── Material for this task ──
Transcription factor: CHAF1A (chromatin assembly factor 1 subunit A)
Species: Homo sapiens
Database: TFLink, small- and large-scale evidence

Targets (83):
ACOX2 ADGRL1 AIFM1 ALDH18A1 ARID1A ATP11A BAD CAPS2 CBX3 CDYL CENPU CITED2 COX17 CPSF3 DAGLA DICER1 E2F6 ENPP3 EPC2 EPS15 FAAH FOXK1 GCLC GMPS GPR137
HNRNPA2B1 HTR5A IARS2 IGF1R INKA2 INO80C INSR INTS10 ITGB1BP1 KANSL3 KCNJ4 KDSR KMT2A KMT2C LNPEP LRATD2 MAML3 MARVELD1 MED23 MEMO1 MFAP3L MGAT4B MKNK1 MNT NSFL1C
NUDT3 OSBPL1A PADI1 PDE8A PLEKHA8 POFUT3 PPP6R1 PTEN SCAMP1 SGMS1 SLC39A10 SLC8A2 SMARCD2 SPRED2 SQSTM1 SSBP2 ST20 SYT7 TAF2 TJP3 TMEM121B TRAPPC9 UBC USP3 VPS36
WDTC1 WWOX WWP1 XPO7 ZMIZ1 ZNF395 ZNF521 ZNF609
───
[Activity]:
Search the entries for the line holding "NUDT3 OSBPL1A PADI1". Return that line and the ones after it through the last, exactly.

[Written answer]:
NUDT3 OSBPL1A PADI1 PDE8A PLEKHA8 POFUT3 PPP6R1 PTEN SCAMP1 SGMS1 SLC39A10 SLC8A2 SMARCD2 SPRED2 SQSTM1 SSBP2 ST20 SYT7 TAF2 TJP3 TMEM121B TRAPPC9 UBC USP3 VPS36
WDTC1 WWOX WWP1 XPO7 ZMIZ1 ZNF395 ZNF521 ZNF609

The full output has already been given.